BEGIN Supplied material

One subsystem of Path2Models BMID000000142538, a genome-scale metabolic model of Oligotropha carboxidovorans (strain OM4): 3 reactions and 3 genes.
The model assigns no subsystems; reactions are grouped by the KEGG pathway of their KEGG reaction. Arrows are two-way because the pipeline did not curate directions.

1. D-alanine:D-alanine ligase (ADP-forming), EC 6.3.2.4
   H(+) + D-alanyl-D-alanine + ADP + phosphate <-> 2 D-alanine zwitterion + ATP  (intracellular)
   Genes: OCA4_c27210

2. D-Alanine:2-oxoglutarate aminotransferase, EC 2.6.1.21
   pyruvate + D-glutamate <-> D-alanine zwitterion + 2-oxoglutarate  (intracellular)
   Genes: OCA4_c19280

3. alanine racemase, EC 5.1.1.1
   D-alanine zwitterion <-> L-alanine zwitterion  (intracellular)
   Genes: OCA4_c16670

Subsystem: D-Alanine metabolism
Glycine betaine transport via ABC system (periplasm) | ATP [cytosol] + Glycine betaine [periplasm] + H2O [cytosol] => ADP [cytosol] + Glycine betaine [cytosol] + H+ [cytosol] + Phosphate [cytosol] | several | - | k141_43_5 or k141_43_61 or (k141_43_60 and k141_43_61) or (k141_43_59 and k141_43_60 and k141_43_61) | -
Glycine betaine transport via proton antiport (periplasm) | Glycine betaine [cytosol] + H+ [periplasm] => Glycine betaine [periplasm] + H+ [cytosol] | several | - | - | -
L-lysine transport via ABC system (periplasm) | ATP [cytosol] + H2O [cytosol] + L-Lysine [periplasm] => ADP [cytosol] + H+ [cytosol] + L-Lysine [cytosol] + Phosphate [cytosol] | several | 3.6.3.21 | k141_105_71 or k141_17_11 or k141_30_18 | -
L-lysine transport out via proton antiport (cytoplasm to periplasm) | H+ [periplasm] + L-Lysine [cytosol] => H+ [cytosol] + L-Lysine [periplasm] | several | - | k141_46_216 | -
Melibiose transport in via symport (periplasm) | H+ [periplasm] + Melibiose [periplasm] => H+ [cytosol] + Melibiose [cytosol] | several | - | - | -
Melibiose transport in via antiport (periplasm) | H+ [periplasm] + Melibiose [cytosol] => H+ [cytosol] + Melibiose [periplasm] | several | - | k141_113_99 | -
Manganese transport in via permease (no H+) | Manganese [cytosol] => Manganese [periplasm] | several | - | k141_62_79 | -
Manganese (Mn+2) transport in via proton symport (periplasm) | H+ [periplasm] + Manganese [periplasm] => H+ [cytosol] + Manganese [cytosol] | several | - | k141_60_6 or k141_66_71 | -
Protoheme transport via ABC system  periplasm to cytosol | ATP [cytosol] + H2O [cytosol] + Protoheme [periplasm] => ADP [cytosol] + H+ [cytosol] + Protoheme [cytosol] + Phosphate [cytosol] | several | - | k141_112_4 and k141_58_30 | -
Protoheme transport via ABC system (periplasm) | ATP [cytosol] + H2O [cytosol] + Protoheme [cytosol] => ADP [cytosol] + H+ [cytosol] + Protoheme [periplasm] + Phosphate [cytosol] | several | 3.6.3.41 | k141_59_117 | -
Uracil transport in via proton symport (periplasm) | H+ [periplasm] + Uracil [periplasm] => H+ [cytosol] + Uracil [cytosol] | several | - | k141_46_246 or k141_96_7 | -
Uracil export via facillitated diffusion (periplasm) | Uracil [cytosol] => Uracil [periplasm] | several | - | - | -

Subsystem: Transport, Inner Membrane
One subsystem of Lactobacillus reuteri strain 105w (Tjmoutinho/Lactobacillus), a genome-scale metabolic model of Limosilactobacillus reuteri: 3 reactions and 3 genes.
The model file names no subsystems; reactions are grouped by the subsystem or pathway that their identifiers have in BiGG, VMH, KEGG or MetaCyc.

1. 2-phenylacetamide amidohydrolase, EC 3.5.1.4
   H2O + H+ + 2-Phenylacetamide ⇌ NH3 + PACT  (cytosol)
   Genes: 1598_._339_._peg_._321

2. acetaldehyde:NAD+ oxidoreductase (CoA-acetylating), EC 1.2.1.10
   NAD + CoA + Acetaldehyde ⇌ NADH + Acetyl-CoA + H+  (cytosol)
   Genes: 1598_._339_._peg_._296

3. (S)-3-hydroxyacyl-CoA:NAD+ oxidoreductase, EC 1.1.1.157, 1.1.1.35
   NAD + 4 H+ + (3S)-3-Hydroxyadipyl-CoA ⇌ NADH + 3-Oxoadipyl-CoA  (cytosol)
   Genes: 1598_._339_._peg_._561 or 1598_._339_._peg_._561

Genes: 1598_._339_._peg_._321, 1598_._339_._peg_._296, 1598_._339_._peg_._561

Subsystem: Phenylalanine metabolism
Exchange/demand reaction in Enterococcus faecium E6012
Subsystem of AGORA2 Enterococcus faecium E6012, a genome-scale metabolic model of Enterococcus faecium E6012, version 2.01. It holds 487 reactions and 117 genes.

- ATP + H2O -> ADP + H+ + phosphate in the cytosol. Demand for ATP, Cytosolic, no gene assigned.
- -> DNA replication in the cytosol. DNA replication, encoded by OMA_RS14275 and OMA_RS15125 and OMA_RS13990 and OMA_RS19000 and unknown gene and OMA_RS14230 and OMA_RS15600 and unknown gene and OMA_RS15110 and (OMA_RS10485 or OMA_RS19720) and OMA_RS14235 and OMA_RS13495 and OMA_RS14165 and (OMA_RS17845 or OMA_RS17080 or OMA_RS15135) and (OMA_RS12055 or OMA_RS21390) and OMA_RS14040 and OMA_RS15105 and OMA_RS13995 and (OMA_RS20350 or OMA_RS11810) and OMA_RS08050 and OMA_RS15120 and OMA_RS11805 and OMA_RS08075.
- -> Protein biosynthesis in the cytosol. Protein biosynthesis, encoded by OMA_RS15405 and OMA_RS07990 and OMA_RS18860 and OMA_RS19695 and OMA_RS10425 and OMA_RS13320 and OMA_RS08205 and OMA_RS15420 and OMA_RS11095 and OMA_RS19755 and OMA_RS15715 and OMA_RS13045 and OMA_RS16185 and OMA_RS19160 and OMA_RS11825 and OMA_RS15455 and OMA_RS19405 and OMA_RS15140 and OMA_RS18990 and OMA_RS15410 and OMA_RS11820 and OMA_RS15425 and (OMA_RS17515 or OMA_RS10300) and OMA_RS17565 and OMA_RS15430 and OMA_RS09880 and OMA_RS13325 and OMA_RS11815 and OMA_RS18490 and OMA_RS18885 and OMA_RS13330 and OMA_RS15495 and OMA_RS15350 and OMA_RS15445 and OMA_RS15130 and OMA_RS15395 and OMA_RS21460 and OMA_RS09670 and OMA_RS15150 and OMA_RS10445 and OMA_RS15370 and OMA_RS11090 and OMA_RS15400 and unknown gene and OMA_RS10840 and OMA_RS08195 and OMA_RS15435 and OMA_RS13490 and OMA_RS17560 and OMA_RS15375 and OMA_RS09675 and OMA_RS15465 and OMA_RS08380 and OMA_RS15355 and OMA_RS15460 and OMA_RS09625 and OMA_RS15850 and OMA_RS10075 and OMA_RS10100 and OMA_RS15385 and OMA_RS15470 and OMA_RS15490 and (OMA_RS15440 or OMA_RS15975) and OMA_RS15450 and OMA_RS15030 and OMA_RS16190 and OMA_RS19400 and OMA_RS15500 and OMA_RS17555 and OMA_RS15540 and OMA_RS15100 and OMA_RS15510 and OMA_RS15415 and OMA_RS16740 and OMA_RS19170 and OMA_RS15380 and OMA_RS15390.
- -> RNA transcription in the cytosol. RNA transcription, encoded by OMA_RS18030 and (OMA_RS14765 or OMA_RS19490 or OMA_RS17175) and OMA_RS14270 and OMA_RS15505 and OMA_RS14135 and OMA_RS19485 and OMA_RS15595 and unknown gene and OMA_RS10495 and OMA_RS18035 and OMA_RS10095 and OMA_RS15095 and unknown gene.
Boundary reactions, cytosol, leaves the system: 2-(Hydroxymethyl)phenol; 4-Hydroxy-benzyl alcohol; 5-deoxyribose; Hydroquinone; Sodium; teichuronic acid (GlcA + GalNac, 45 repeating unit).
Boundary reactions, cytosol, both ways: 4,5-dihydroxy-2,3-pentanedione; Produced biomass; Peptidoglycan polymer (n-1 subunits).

END Supplied material

> **Task prompt**: Copy out, in full, each line above that has the word "metabolism" in it.

> **Exercise response**:
Subsystem: D-Alanine metabolism
Subsystem: Phenylalanine metabolism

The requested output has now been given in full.